## Data records
Tetrahydrobiopterin metabolism in Streptococcus agalactiae MRI Z1 219
Subsystem of AGORA2 Streptococcus agalactiae MRI Z1 219, a genome-scale metabolic model of Streptococcus agalactiae MRI Z1 219, version 2.01. It holds 4 reactions and 3 genes.

1. GTP Cyclohydrolase I (GTPCI), EC 3.5.4.16
   GTP + Water -> 7,8-dihydroneopterin 3-triphosphate(4-) + Formate + proton  (cytosol)
   Genes: 1154882.3.833_1.peg

2. Tetrahydrobiopterin-4A-Carbinolamine Dehydratase (THBPT4ACAMDASE)
   4a-hydroxytetrahydrobiopterin -> 6,7-dihydrobiopterin + Water  (cytosol)
   Genes: WP_000403395.1

3. 6, 7-Dihydropteridine Reductase (DHPR), EC 1.5.1.34
   6,7-dihydrobiopterin + proton + Nicotinamide adenine dinucleotide - reduced -> Nicotinamide adenine dinucleotide + 5,6,7,8-tetrahydrobiopterin  (cytosol)
   Genes: SAG0167_RS111235

4. NADPH:6, 7-Dihydropteridine Oxidoreductase Ec:1.5.1.34 (r0398)
   6,7-dihydrobiopterin + proton + Nicotinamide adenine dinucleotide phosphate - reduced -> Nicotinamide adenine dinucleotide phosphate + 5,6,7,8-tetrahydrobiopterin  (cytosol)
   Genes: SAG0167_RS111235
- 24 D-alanine + 24 ATP + Isohexadecanoyllipoteichoic acid (n=24), linked, unsubstituted -> 24 AMP + 24 H2O + Isohexadecanoyllipoteichoic acid (n=24), linked, D-alanine substituted + 24 Diphosphate in the cytosol. Isohexadecanoyl-lipoteichoic acid synthesis n=24 unlinked D-alanine substituted, encoded by BC2846 or BC1369.
- Myristoyllipoteichoic acid (n=24), linked, unsubstituted + 24 UDP-N-acetyl-alpha-D-glucosamine(2-) <-> 24 H+ + Myristoyllipoteichoic acid (n=24), linked, N-acetyl-D-glucosamine + 24 UDP in the cytosol. myristoyl-lipoteichoic acid synthesis (n=24), linked, N-acetylglucosamine substituted (EC 2.7.8.-), encoded by BC5203.
- Palmitoyllipoteichoic acid (n=24), linked, unsubstituted + 24 UDP-N-acetyl-alpha-D-glucosamine(2-) <-> 24 H+ + Palmitoyllipoteichoic acid (n=24), linked, N-acetyl-D-glucosamine + 24 UDP in the cytosol. palmitoyl-lipoteichoic acid synthesis (n=24), linked, N-acetylglucosamine substituted (EC 2.7.8.-), encoded by BC5203.
- Anteisopentadecanoyllipoteichoic acid (n=24), linked, unsubstituted + 24 UDP-N-acetyl-alpha-D-glucosamine(2-) <-> Anteisopentadecanoyllipoteichoic acid (n=24), linked, N-acetyl-D-glucosamine + 24 H+ + 24 UDP in the cytosol. anteisopentadecanoyl-lipoteichoic acid synthesis (n=24), linked, N-acetylglucosamine substituted (EC 2.7.8.-), encoded by BC5203.
- Isotetradecanoyllipoteichoic acid (n=24), linked, unsubstituted + 24 UDP-N-acetyl-alpha-D-glucosamine(2-) <-> 24 H+ + Isotetradecanoyllipoteichoic acid (n=24), linked, N-acetyl-D-glucosamine + 24 UDP in the cytosol. isotetradecanoyl-lipoteichoic acid synthesis (n=24), linked, N-acetylglucosamine substituted (EC 2.7.8.-), encoded by BC5203.
- Isopentadecanoyllipoteichoic acid (n=24), linked, unsubstituted + 24 UDP-N-acetyl-alpha-D-glucosamine(2-) <-> 24 H+ + Isopentadecanoyllipoteichoic acid (n=24), linked, N-acetyl-D-glucosamine + 24 UDP in the cytosol. isopentadecanoyl-lipoteichoic acid synthesis (n=24), linked, N-acetylglucosamine substituted (EC 2.7.8.-), encoded by BC5203.
- Isohexadecanoyllipoteichoic acid (n=24), linked, unsubstituted + 24 UDP-N-acetyl-alpha-D-glucosamine(2-) <-> 24 H+ + Isohexadecanoyllipoteichoic acid (n=24), linked, N-acetyl-D-glucosamine + 24 UDP in the cytosol. isohexadecanoyl-lipoteichoic acid synthesis (n=24), linked, N-acetylglucosamine substituted (EC 2.7.8.-), encoded by BC5203.
- H+ + NADPH + UDP-N-acetyl-3-O-(1-carboxyvinyl)-D-glucosamine -> NADP+ + UDP-N-acetylmuramate in the cytosol. UDP-N-acetylenolpyruvoylglucosamine reductase (EC 1.1.1.158), encoded by NP_834731.1 or BC5063 or NP_833629.1 or BC3909 or BC1634.
- L-alanine + ATP + UDP-N-acetylmuramate -> ADP + H+ + phosphate + UDP-N-acetylmuramoyl-L-alanine in the cytosol. UDP-N-acetylmuramoyl-L-alanine synthetase (EC 6.3.2.8), encoded by BC4684.
- ATP + D-Glutamate + UDP-N-acetylmuramoyl-L-alanine -> ADP + H+ + phosphate + UDP-N-acetylmuramoyl-L-alanyl-D-glutamate in the cytosol. UDP-N-acetylmuramoyl-L-alanyl-D-glutamate synthetase (EC 6.3.2.9), encoded by BC3912.
- ATP + L-lysine + UDP-N-acetylmuramoyl-L-alanyl-D-glutamate <-> ADP + H+ + phosphate + UDP-N-acetylmuramoyl-L-alanyl-alpha-D-glutamyl-L-lysine in the cytosol. UDP-N-acetylmuramoyl-L-alanyl-D-glutamate:L-lysine ligase, encoded by NP_833976.1 or BC4262.
- meso-2,6-Diaminoheptanedioate + ATP + UDP-N-acetylmuramoyl-L-alanyl-D-glutamate -> ADP + H+ + phosphate + UDP-N-acetylmuramoyl-L-alanyl-D-gamma-glutamyl-meso-2,6-diaminopimelate in the cytosol. UDP-N-acetylmuramoyl-L-alanyl-D-glutamyl-meso-2,6-diaminopimelate synthetase (EC 6.3.2.13), encoded by NP_833634.1 or BC3914.
- D-Alanyl-D-alanine + ATP + UDP-N-acetylmuramoyl-L-alanyl-D-gamma-glutamyl-meso-2,6-diaminopimelate -> ADP + H+ + phosphate + UDP-N-acetylmuramoyl-L-alanyl-D-glutamyl-meso-2,6-diaminopimeloyl-D-alanyl-D-alanine in the cytosol. UDP-N-acetylmuramoyl-L-alanyl-D-glutamyl-meso-2,6-diaminopimeloyl-D-alanyl-D-alanine synthetase (EC 6.3.2.15), no gene assigned.
- Farnesyl diphosphate + 8 Isopentenyl diphosphate -> 8 Diphosphate + Undecaprenyl diphosphate in the cytosol. Undecaprenyl diphosphate synthase (EC 2.5.1.31), encoded by BC3821.
- 2-Octaprenyl-6-methoxy-1,4-benzoquinone + S-Adenosyl-L-methionine -> 2-Octaprenyl-3-methyl-6-methoxy-1,4-benzoquinone + S-Adenosyl-L-homocysteine + H+ in the cytosol. URFGTT (EC 2.1.1.-), encoded by NP_833086.1 or NP_830436.1 or BC3347 or NP_832555.1 or BC0620.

## What is needed
The answer must be the same records, repeated exactly and in full.

## Your response
Tetrahydrobiopterin metabolism in Streptococcus agalactiae MRI Z1 219
Subsystem of AGORA2 Streptococcus agalactiae MRI Z1 219, a genome-scale metabolic model of Streptococcus agalactiae MRI Z1 219, version 2.01. It holds 4 reactions and 3 genes.

1. GTP Cyclohydrolase I (GTPCI), EC 3.5.4.16
   GTP + Water -> 7,8-dihydroneopterin 3-triphosphate(4-) + Formate + proton  (cytosol)
   Genes: 1154882.3.833_1.peg

2. Tetrahydrobiopterin-4A-Carbinolamine Dehydratase (THBPT4ACAMDASE)
   4a-hydroxytetrahydrobiopterin -> 6,7-dihydrobiopterin + Water  (cytosol)
   Genes: WP_000403395.1

3. 6, 7-Dihydropteridine Reductase (DHPR), EC 1.5.1.34
   6,7-dihydrobiopterin + proton + Nicotinamide adenine dinucleotide - reduced -> Nicotinamide adenine dinucleotide + 5,6,7,8-tetrahydrobiopterin  (cytosol)
   Genes: SAG0167_RS111235

4. NADPH:6, 7-Dihydropteridine Oxidoreductase Ec:1.5.1.34 (r0398)
   6,7-dihydrobiopterin + proton + Nicotinamide adenine dinucleotide phosphate - reduced -> Nicotinamide adenine dinucleotide phosphate + 5,6,7,8-tetrahydrobiopterin  (cytosol)
   Genes: SAG0167_RS111235
- 24 D-alanine + 24 ATP + Isohexadecanoyllipoteichoic acid (n=24), linked, unsubstituted -> 24 AMP + 24 H2O + Isohexadecanoyllipoteichoic acid (n=24), linked, D-alanine substituted + 24 Diphosphate in the cytosol. Isohexadecanoyl-lipoteichoic acid synthesis n=24 unlinked D-alanine substituted, encoded by BC2846 or BC1369.
- Myristoyllipoteichoic acid (n=24), linked, unsubstituted + 24 UDP-N-acetyl-alpha-D-glucosamine(2-) <-> 24 H+ + Myristoyllipoteichoic acid (n=24), linked, N-acetyl-D-glucosamine + 24 UDP in the cytosol. myristoyl-lipoteichoic acid synthesis (n=24), linked, N-acetylglucosamine substituted (EC 2.7.8.-), encoded by BC5203.
- Palmitoyllipoteichoic acid (n=24), linked, unsubstituted + 24 UDP-N-acetyl-alpha-D-glucosamine(2-) <-> 24 H+ + Palmitoyllipoteichoic acid (n=24), linked, N-acetyl-D-glucosamine + 24 UDP in the cytosol. palmitoyl-lipoteichoic acid synthesis (n=24), linked, N-acetylglucosamine substituted (EC 2.7.8.-), encoded by BC5203.
- Anteisopentadecanoyllipoteichoic acid (n=24), linked, unsubstituted + 24 UDP-N-acetyl-alpha-D-glucosamine(2-) <-> Anteisopentadecanoyllipoteichoic acid (n=24), linked, N-acetyl-D-glucosamine + 24 H+ + 24 UDP in the cytosol. anteisopentadecanoyl-lipoteichoic acid synthesis (n=24), linked, N-acetylglucosamine substituted (EC 2.7.8.-), encoded by BC5203.
- Isotetradecanoyllipoteichoic acid (n=24), linked, unsubstituted + 24 UDP-N-acetyl-alpha-D-glucosamine(2-) <-> 24 H+ + Isotetradecanoyllipoteichoic acid (n=24), linked, N-acetyl-D-glucosamine + 24 UDP in the cytosol. isotetradecanoyl-lipoteichoic acid synthesis (n=24), linked, N-acetylglucosamine substituted (EC 2.7.8.-), encoded by BC5203.
- Isopentadecanoyllipoteichoic acid (n=24), linked, unsubstituted + 24 UDP-N-acetyl-alpha-D-glucosamine(2-) <-> 24 H+ + Isopentadecanoyllipoteichoic acid (n=24), linked, N-acetyl-D-glucosamine + 24 UDP in the cytosol. isopentadecanoyl-lipoteichoic acid synthesis (n=24), linked, N-acetylglucosamine substituted (EC 2.7.8.-), encoded by BC5203.
- Isohexadecanoyllipoteichoic acid (n=24), linked, unsubstituted + 24 UDP-N-acetyl-alpha-D-glucosamine(2-) <-> 24 H+ + Isohexadecanoyllipoteichoic acid (n=24), linked, N-acetyl-D-glucosamine + 24 UDP in the cytosol. isohexadecanoyl-lipoteichoic acid synthesis (n=24), linked, N-acetylglucosamine substituted (EC 2.7.8.-), encoded by BC5203.
- H+ + NADPH + UDP-N-acetyl-3-O-(1-carboxyvinyl)-D-glucosamine -> NADP+ + UDP-N-acetylmuramate in the cytosol. UDP-N-acetylenolpyruvoylglucosamine reductase (EC 1.1.1.158), encoded by NP_834731.1 or BC5063 or NP_833629.1 or BC3909 or BC1634.
- L-alanine + ATP + UDP-N-acetylmuramate -> ADP + H+ + phosphate + UDP-N-acetylmuramoyl-L-alanine in the cytosol. UDP-N-acetylmuramoyl-L-alanine synthetase (EC 6.3.2.8), encoded by BC4684.
- ATP + D-Glutamate + UDP-N-acetylmuramoyl-L-alanine -> ADP + H+ + phosphate + UDP-N-acetylmuramoyl-L-alanyl-D-glutamate in the cytosol. UDP-N-acetylmuramoyl-L-alanyl-D-glutamate synthetase (EC 6.3.2.9), encoded by BC3912.
- ATP + L-lysine + UDP-N-acetylmuramoyl-L-alanyl-D-glutamate <-> ADP + H+ + phosphate + UDP-N-acetylmuramoyl-L-alanyl-alpha-D-glutamyl-L-lysine in the cytosol. UDP-N-acetylmuramoyl-L-alanyl-D-glutamate:L-lysine ligase, encoded by NP_833976.1 or BC4262.
- meso-2,6-Diaminoheptanedioate + ATP + UDP-N-acetylmuramoyl-L-alanyl-D-glutamate -> ADP + H+ + phosphate + UDP-N-acetylmuramoyl-L-alanyl-D-gamma-glutamyl-meso-2,6-diaminopimelate in the cytosol. UDP-N-acetylmuramoyl-L-alanyl-D-glutamyl-meso-2,6-diaminopimelate synthetase (EC 6.3.2.13), encoded by NP_833634.1 or BC3914.
- D-Alanyl-D-alanine + ATP + UDP-N-acetylmuramoyl-L-alanyl-D-gamma-glutamyl-meso-2,6-diaminopimelate -> ADP + H+ + phosphate + UDP-N-acetylmuramoyl-L-alanyl-D-glutamyl-meso-2,6-diaminopimeloyl-D-alanyl-D-alanine in the cytosol. UDP-N-acetylmuramoyl-L-alanyl-D-glutamyl-meso-2,6-diaminopimeloyl-D-alanyl-D-alanine synthetase (EC 6.3.2.15), no gene assigned.
- Farnesyl diphosphate + 8 Isopentenyl diphosphate -> 8 Diphosphate + Undecaprenyl diphosphate in the cytosol. Undecaprenyl diphosphate synthase (EC 2.5.1.31), encoded by BC3821.
- 2-Octaprenyl-6-methoxy-1,4-benzoquinone + S-Adenosyl-L-methionine -> 2-Octaprenyl-3-methyl-6-methoxy-1,4-benzoquinone + S-Adenosyl-L-homocysteine + H+ in the cytosol. URFGTT (EC 2.1.1.-), encoded by NP_833086.1 or NP_830436.1 or BC3347 or NP_832555.1 or BC0620.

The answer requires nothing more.